Saved data entries ->
Carbon fixation pathways in prokaryotes in Sebaldella termitidis (strain ATCC 33386 / NCTC 11300)
Subsystem of Path2Models BMID000000141070, a genome-scale metabolic model of Sebaldella termitidis (strain ATCC 33386 / NCTC 11300). It holds 21 reactions and 49 genes.
The model assigns no subsystems; reactions are grouped by the KEGG pathway of their KEGG reaction. Arrows are two-way because the pipeline did not curate directions.

reaction | equation | compartment | EC | gene rule | PMID
(S)-malate hydro-lyase (fumarate-forming) | H2O + fumarate(2-) <=> (S)-malate | intracellular | 4.2.1.2 | Sterm_1954 or Sterm_1955 or MetaCyc_GHLD_1964_MONOMER | -
(S)-malate:NAD+ oxidoreductase | H(+) + NADH(2-) + oxaloacetate <=> NAD(+) + (S)-malate | intracellular | 1.1.1.299, 1.1.1.37, 1.1.1.38 | MetaCyc_GHLD_2687_MONOMER | -
5-methyltetrahydrofolate:NAD+ oxidoreductase | H(+) + NADH(2-) + (6R)-5,10-methylenetetrahydrofolate <=> 5-methyltetrahydrofolate(2-) + NAD(+) | intracellular | 1.5.1.20 | Sterm_2170 or MetaCyc_GHLD_2180_MONOMER | -
isocitrate hydro-lyase (cis-aconitate-forming) | H2O + cis-aconitate(3-) <=> isocitrate(3-) | intracellular | 4.2.1.3 | Sterm_2153 | -
Isocitrate:NADP+ oxidoreductase (decarboxylating) | CO(2) + 2-oxoglutarate + NADPH <=> NADP(+) + isocitrate(3-) | intracellular | 1.1.1.42 | Sterm_2154 | -
3-oxopropanoate:NADP+ oxidoreductase (CoA-malonylating) | H(+) + malonyl-CoA(5-) + NADPH <=> CoA + 3-oxopropanoate + NADP(+) | intracellular | 1.2.1.-, 1.2.1.18, 1.2.1.75 | Sterm_4016 | -
5,10-methylenetetrahydrofolate:NADP+ oxidoreductase | (6R)-5,10-methylenetetrahydrofolate + NADP(+) <=> (6R)-5,10-methenyltetrahydrofolate + NADPH | intracellular | 1.5.1.5 | Sterm_1178 or MetaCyc_GHLD_1188_MONOMER | -
5,10-Methenyltetrahydrofolate 5-hydrolase (decyclizing) | H2O + (6R)-5,10-methenyltetrahydrofolate <=> H(+) + 10-formyltetrahydrofolate(2-) | intracellular | 3.5.4.9, 6.3.4.3 | Sterm_1178 or MetaCyc_GHLD_2115_MONOMER or MetaCyc_GHLD_1188_MONOMER | -
Formate:tetrahydrofolate ligase (ADP-forming) | ATP + formate + (6S)-5,6,7,8-tetrahydrofolate <=> 10-formyltetrahydrofolate(2-) + ADP + phosphate | intracellular | 3.5.4.9, 6.3.4.3 | Sterm_2105 or Sterm_2111 or Sterm_2112 or MetaCyc_GHLD_2115_MONOMER | -
formate:NADP+ oxidoreductase | formate + NADP(+) <=> CO(2) + NADPH | intracellular | 1.2.1.2, 1.2.1.43 | Sterm_4113 or MetaCyc_GHLD_4164_MONOMER | -
2-oxoglutarate:ferredoxin oxidoreductase (decarboxylating) | 2 H(+) + CO(2) + 2 reduced ferredoxin + succinyl-CoA(5-) <=> CoA + 2 oxidized ferredoxin + 2-oxoglutarate | intracellular | 1.2.7.3 | Sterm_3638 or Sterm_3639 or Sterm_0026 | -
carbon-monoxide,water:ferredoxin oxidoreductase | CO(2) + reduced ferredoxin <=> oxidized ferredoxin + H2O + carbon monoxide(1+) | intracellular | 1.2.7.4 | Sterm_2679 | -
pyruvate:ferredoxin 2-oxidoreductase (CoA-acetylating) | H(+) + CO(2) + reduced ferredoxin + acetyl-CoA(4-) <=> CoA + oxidized ferredoxin + pyruvate | intracellular | 1.2.7.-, 1.2.7.1 | Sterm_0026 or Sterm_0027 or Sterm_0028 or Sterm_0029 or Sterm_1074 or Sterm_1937 or Sterm_2718 or Sterm_3770 or Sterm_3771 or Sterm_3772 or Sterm_3615 or MetaCyc_GHLD_3647_MONOMER or MetaCyc_GHLD_3670_MONOMER | -
ATP:pyruvate,phosphate phosphotransferase | pyruvate + ATP + phosphate <=> H(+) + diphosphate(3-) + AMP + phosphoenolpyruvate | intracellular | 2.7.9.1 | Sterm_2386 or MetaCyc_GHLD_2397_MONOMER | -
ATP:pyruvate,water phosphotransferase | H2O + pyruvate + ATP <=> 2 H(+) + AMP + phosphoenolpyruvate + phosphate | intracellular | 2.7.9.2 | Sterm_1949 or Sterm_3580 or Sterm_1716 or MetaCyc_GHLD_2397_MONOMER | -
Pyruvate:carbon-dioxide ligase (ADP-forming) | pyruvate + ATP + bicarbonate <=> H(+) + oxaloacetate + ADP + phosphate | intracellular | 6.4.1.1 | MetaCyc_GHLD_1759_MONOMER | -
acetyl-CoA:oxaloacetate C-acetyltransferase [(pro-S)-carboxymethyl-forming, ADP-phosphorylating] | CoA + citrate + ATP <=> acetyl-CoA(4-) + oxaloacetate + ADP + phosphate | intracellular | 2.3.3.8, 4.1.3.6 | Sterm_2155 | -
acetyl-CoA:phosphate acetyltransferase | CoA + acetyl phosphate(2-) <=> acetyl-CoA(4-) + phosphate | intracellular | 2.3.1.8 | Sterm_0620 or MetaCyc_GHLD_627_MONOMER | -
Acetyl-CoA:carbon-dioxide ligase (ADP-forming) | H(+) + malonyl-CoA(5-) + ADP + phosphate <=> acetyl-CoA(4-) + ATP + bicarbonate | intracellular | 6.4.1.2 | Sterm_1179 or Sterm_1713 or Sterm_1714 or Sterm_1749 | -
citrate hydro-lyase (cis-aconitate-forming) | H2O + cis-aconitate(3-) <=> citrate | intracellular | 4.2.1.3, 4.2.1.4 | Sterm_2153 or MetaCyc_GHLD_2163_MONOMER | -
ATP:acetate phosphotransferase | acetyl phosphate(2-) + ADP <=> acetate + ATP | intracellular | 2.7.2.1, 2.7.2.15 | Sterm_0621 or MetaCyc_GHLD_628_MONOMER | -

Genes: Sterm_3638, Sterm_3639, Sterm_0026, Sterm_1954, Sterm_1955, MetaCyc_GHLD_1964_MONOMER, Sterm_2153, MetaCyc_GHLD_2163_MONOMER, Sterm_0620, MetaCyc_GHLD_627_MONOMER, Sterm_0621, MetaCyc_GHLD_628_MONOMER, Sterm_2386, MetaCyc_GHLD_2397_MONOMER, Sterm_1949, Sterm_3580, Sterm_1716, Sterm_1179, Sterm_1713, Sterm_1714, Sterm_1749, Sterm_4016, Sterm_2170, MetaCyc_GHLD_2180_MONOMER, Sterm_1178, MetaCyc_GHLD_2115_MONOMER, MetaCyc_GHLD_1188_MONOMER, Sterm_2105, Sterm_2111, Sterm_2112, Sterm_2679, Sterm_0027, Sterm_0028, Sterm_0029, Sterm_1074, Sterm_1937, Sterm_2718, Sterm_3770, Sterm_3771, Sterm_3772, Sterm_3615, MetaCyc_GHLD_3647_MONOMER, MetaCyc_GHLD_3670_MONOMER, Sterm_2155, Sterm_2154, Sterm_4113, MetaCyc_GHLD_4164_MONOMER, MetaCyc_GHLD_1759_MONOMER, MetaCyc_GHLD_2687_MONOMER
bin_2_unicycler (gzampieri/coco_paper): Energy Metabolism
Organism: an organism or community that the file does not name
15 reactions and 13 genes.
The model file names no subsystems; reactions are grouped by the subsystem or pathway that their identifiers have in BiGG, VMH, KEGG or MetaCyc.

reaction | equation | compartment | EC | gene rule | PMID
FERIRDe: Quinon:iron(III) oxidoreductase | 2 Fe3+ [extracellular space] + Ubiquinol [cytosol] → 2 Fe2+ [extracellular space] + 2 H+ [extracellular space] + Ubiquinone [cytosol] | several | - | - | -
FLNDPR2r: Flavodoxin : nadp reductase | 2 Flavodoxin reduced + H+ + Nicotinamide adenine dinucleotide - reduced + 2 Nicotinamide adenine dinucleotide phosphate ⇌ 2 Flavodoxin semi oxidized + Nicotinamide adenine dinucleotide + 2 Nicotinamide adenine dinucleotide phosphate - reduced | cytosol | - | bin_2_unicycler__24_13 | -
NADHDH: NADH dehydrogenase | 3 H+ [cytosol] + Nicotinamide adenine dinucleotide - reduced [cytosol] + Ubiquinone [cytosol] → Nicotinamide adenine dinucleotide [cytosol] + 2 H+ [extracellular space] + Ubiquinol [cytosol] | several | - | bin_2_unicycler__20_13 or bin_2_unicycler__5_70 | -
CYOO2pp: Cytochrome-c oxidase (2 protons translocated) periplasm | 4 H+ [cytosol] + 0.5 O2 [cytosol] + 2 Ferrocytochrome C [cytosol] → H2O [cytosol] + 2 H+ [periplasm] + 2 Ferricytochrome c [cytosol] | several | 1.9.3.1 | bin_2_unicycler__10_78 and bin_2_unicycler__10_83 | -
CYTBCYTC: Cytochrome b Cytochrome c electron transfer | Ferrocytochrome c C42H53FeN8O6S2 + Ferricytochrome c ⇌ Ferricytochrome b + Ferrocytochrome C | cytosol | - | bin_2_unicycler__3_29 | -
CYTBMQOR2pp: Cytochrome b Menaquinone oxidoreductase | Menaquinol 8 [cytosol] + 2 Ferricytochrome b [cytosol] → Menaquinone 8 [cytosol] + 2 H+ [periplasm] + 2 Ferrocytochrome c C42H53FeN8O6S2 [cytosol] | several | - | - | -
FDH5r2pp: Formate Dehydrogenase (menaquinone-8) (periplasm) 2 protons | 3 H+ [cytosol] + Menaquinone 8 [cytosol] + Formate [periplasm] → Menaquinol 8 [cytosol] + CO2 [periplasm] + 2 H+ [periplasm] | several | 1.2.2.1 | bin_2_unicycler__4_151 | -
CYTMQOR3pp: Menaquinone cytochrome oxidoreductase (periplasmic) 3 proton translocated / 2e- | H+ [cytosol] + Menaquinol 8 [cytosol] + 2 Ferricytochrome c [cytosol] → Menaquinone 8 [cytosol] + 3 H+ [periplasm] + 2 Ferrocytochrome C [cytosol] | several | - | bin_2_unicycler__42_15 and bin_2_unicycler__4_93 | -
HYD2: Hydrogenase (menaquinone8: 2 protons) | 2 H+ [cytosol] + H2 [cytosol] + Menaquinone 8 [cytosol] → Menaquinol 8 [cytosol] + 2 H+ [extracellular space] | several | - | bin_2_unicycler__25_13 and bin_2_unicycler__25_16 | -
PPCCYTC1pp: Periplasmic Cytochromes Intracellular cytochrome electron transfer (proton coupled, 1 H+ in) | H+ [cytosol] + Ferricytochrome c [cytosol] + Periplasmic cytochromes c type - reduced [periplasm] → H+ [periplasm] + Ferrocytochrome C [cytosol] + Periplasmic cytochromes c type oxidized [periplasm] | several | - | bin_2_unicycler__3_29 | -
FRNDPR2r: Ferredoxin : nadp reductase | H+ + Nicotinamide adenine dinucleotide - reduced + 2 Nicotinamide adenine dinucleotide phosphate + Ferredoxin (reduced form 4:2) → Nicotinamide adenine dinucleotide + 2 Nicotinamide adenine dinucleotide phosphate - reduced + Ferredoxin (oxidized form 4:2) | cytosol | - | bin_2_unicycler__24_13 | -
HYDFDN2r: Ferredoxin NADPH linked hydrogenase | 2 H2 + Nicotinamide adenine dinucleotide phosphate + Ferredoxin (oxidized form 4:2) ⇌ 3 H+ + Nicotinamide adenine dinucleotide phosphate - reduced + Ferredoxin (reduced form 4:2) | cytosol | - | bin_2_unicycler__11_26 or bin_2_unicycler__20_13 | -
HYDFDN: Ferredoxin NADH linked hydrogenase | 3 H+ + Nicotinamide adenine dinucleotide - reduced + Ferredoxin (reduced form 4:2) → 2 H2 + Nicotinamide adenine dinucleotide + Ferredoxin (oxidized form 4:2) | cytosol | - | bin_2_unicycler__11_26 or bin_2_unicycler__20_13 | -
RDXR: Rubredoxin oxidoreductase | Nicotinamide adenine dinucleotide - reduced + 2 Rubredoxin oxidized → H+ + Nicotinamide adenine dinucleotide + 2 Rubredoxin reduced | cytosol | - | - | -
ROO: Rubredoxin oxygen reductase | 4 H+ + O2 + 4 Rubredoxin reduced → 2 H2O + 4 Rubredoxin oxidized | cytosol | - | bin_2_unicycler__44_15 | -
Lactobacillus plantarum DOMLa (Tjmoutinho/Lactobacillus): Histidine metabolism
Organism: Lactiplantibacillus plantarum DOMLa
14 reactions and 14 genes.
The model file names no subsystems; reactions are grouped by the subsystem or pathway that their identifiers have in BiGG, VMH, KEGG or MetaCyc.

1. 5-Amino-2-oxopentanoate:2-oxoglutarate aminotransferase (rxn02320_c), EC 2.6.1.9
   2-Oxoglutarate + L-histidinol-phosphate ⇌ L-Glutamate + imidazole acetol-phosphate  (cytosol)
   Genes: 1300221_._4_._peg_._2138

2. N-Formimino-L-glutamate formiminohydrolase (rxn01639_c), EC 3.5.3.8
   L-Glutamate + Formamide → H2O + N-Formimino-L-glutamate  (cytosol)
   Genes: 1300221_._4_._peg_._2273

3. 5-Formiminotetrahydrofolate:L-glutamate N-formiminotransferase (rxn01641_c), EC 2.1.2.5
   L-Glutamate + 5-Formiminotetrahydrofolate ⇌ Tetrahydrofolate + N-Formimino-L-glutamate  (cytosol)
   Genes: 1300221_._4_._peg_._1407

4. 1-(5-phospho-D-ribosyl)-ATP:diphosphate phospho-alpha-D-ribosyl-transferase (rxn00789_c), EC 2.4.2.17
   ATP + PRPP → PPi + H+ + Phosphoribosyl-ATP  (cytosol)
   Genes: 1300221_._4_._peg_._2147

5. Phosphoribosyl-ATP pyrophosphohydrolase (rxn02834_c), EC 3.6.1.31
   H2O + Phosphoribosyl-ATP → PPi + 2 H+ + Phosphoribosyl-AMP  (cytosol)
   Genes: 1300221_._4_._peg_._2139 and 1300221_._4_._peg_._2140

6. 1-(5-phospho-D-ribosyl)-AMP 1,6-hydrolase (rxn02835_c), EC 3.5.4.19
   H2O + Phosphoribosyl-AMP ⇌ phosphoribosylformiminoaicar-phosphate  (cytosol)
   Genes: 1300221_._4_._peg_._2139 and 1300221_._4_._peg_._2140

7. N-(5'-Phospho-D-ribosylformimino)-5-amino-1- (5''-phospho-D-ribosyl)-4-imidazolecarboxamide ketol-isomerase (rxn03175_c), EC 5.3.1.16
   H+ + phosphoribosylformiminoaicar-phosphate ⇌ phosphoribulosylformimino-AICAR-phosphate  (cytosol)
   Genes: 1300221_._4_._peg_._2142

8. Imidazole-glycerol-3-phosphate synthase (rxn03135_c), EC 2.4.2.-, 4.1.3.-, 4.3.2.10
   L-Glutamine + phosphoribulosylformimino-AICAR-phosphate → L-Glutamate + 2 H+ + D-erythro-imidazol-glycerol-phosphate + AICAR  (cytosol)
   Genes: 1300221_._4_._peg_._2141

9. D-erythro-1-(Imidazol-4-yl)glycerol 3-phosphate hydro-lyase (rxn02473_c), EC 4.2.1.19
   D-erythro-imidazol-glycerol-phosphate → H2O + imidazole acetol-phosphate  (cytosol)
   Genes: 1300221_._4_._peg_._2144 or 1300221_._4_._peg_._235

10. L-Histidinol-phosphate phosphohydrolase (rxn02160_c), EC 3.1.3.15
   H2O + L-histidinol-phosphate → Phosphate + L-Histidinol  (cytosol)
   Genes: 1300221_._4_._peg_._2148

11. L-Histidinol:NAD+ oxidoreductase (rxn02159_c), EC 1.1.1.23
   NAD + L-Histidinol ⇌ NADH + H+ + L-Histidinal  (cytosol)
   Genes: 1300221_._4_._peg_._2145 or 1300221_._4_._peg_._2145

12. L-Histidinal:NAD+ oxidoreductase (rxn00863_c), EC 1.1.1.23
   H2O + NAD + L-Histidinal → NADH + 2 H+ + L-Histidine  (cytosol)
   Genes: 1300221_._4_._peg_._2145 or 1300221_._4_._peg_._2145

13. beta-Alanyl-N(pai)-methyl-L-histidine hydrolase (rxn02353_c), EC 3.4.13.20, 3.4.13.5
   H2O + Anserine ⇌ beta-Alanine + 1-Methylhistidine  (cytosol)
   Genes: 1300221_._4_._peg_._1962

14. N-Formyl-L-aspartate amidohydrolase (rxn00376_c), EC 3.5.1.15, 3.5.1.8
   H2O + N-Formyl-L-aspartate ⇌ L-Aspartate + Formate  (cytosol)
   Genes: 1300221_._4_._peg_._2188

Genes: 1300221_._4_._peg_._2138, 1300221_._4_._peg_._2147, 1300221_._4_._peg_._2148, 1300221_._4_._peg_._2145, 1300221_._4_._peg_._2139, 1300221_._4_._peg_._2140, 1300221_._4_._peg_._1962, 1300221_._4_._peg_._2142, 1300221_._4_._peg_._2188, 1300221_._4_._peg_._2141, 1300221_._4_._peg_._2273, 1300221_._4_._peg_._2144, 1300221_._4_._peg_._235, 1300221_._4_._peg_._1407
# Integrated stress response (ISR) signaling pathway - Streptomyces sp. RPA4-5
KEGG pathway srpa04156
Organism: Streptomyces sp. RPA4-5 (Prokaryotes > Bacteria > Actinomycetota > Streptomyces)
Only part of this genome's gene assignments is listed here.
Class: Cellular Processes > Cell growth and death

Genes:
* dnaK (HEP86_04390): molecular chaperone DnaK [K04043]
* dnaK (HEP86_19695): molecular chaperone DnaK [K04043]
* groL (HEP86_17965): chaperonin GroEL [K04077; EC 5.6.1.7]
* groL (HEP86_24265): chaperonin GroEL [K04077; EC 5.6.1.7]
* HEP86_13650: tRNA-Ile [K14230]
* HEP86_18360: tRNA-Met [K14230]
* HEP86_21625: tRNA-Met [K14230]
* HEP86_26870: tRNA-Met [K14230]
* HEP86_26880: tRNA-Met [K14230]
* HEP86_33685: tRNA-Met [K14230]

WHAT IS REQUIRED -> Please print the records above exactly from their first line. End with the line containing "(S)-malate:NAD+ oxidoreductase |", and include it.

RESPONSE BELOW ->
Carbon fixation pathways in prokaryotes in Sebaldella termitidis (strain ATCC 33386 / NCTC 11300)
Subsystem of Path2Models BMID000000141070, a genome-scale metabolic model of Sebaldella termitidis (strain ATCC 33386 / NCTC 11300). It holds 21 reactions and 49 genes.
The model assigns no subsystems; reactions are grouped by the KEGG pathway of their KEGG reaction. Arrows are two-way because the pipeline did not curate directions.

reaction | equation | compartment | EC | gene rule | PMID
(S)-malate hydro-lyase (fumarate-forming) | H2O + fumarate(2-) <=> (S)-malate | intracellular | 4.2.1.2 | Sterm_1954 or Sterm_1955 or MetaCyc_GHLD_1964_MONOMER | -
(S)-malate:NAD+ oxidoreductase | H(+) + NADH(2-) + oxaloacetate <=> NAD(+) + (S)-malate | intracellular | 1.1.1.299, 1.1.1.37, 1.1.1.38 | MetaCyc_GHLD_2687_MONOMER | -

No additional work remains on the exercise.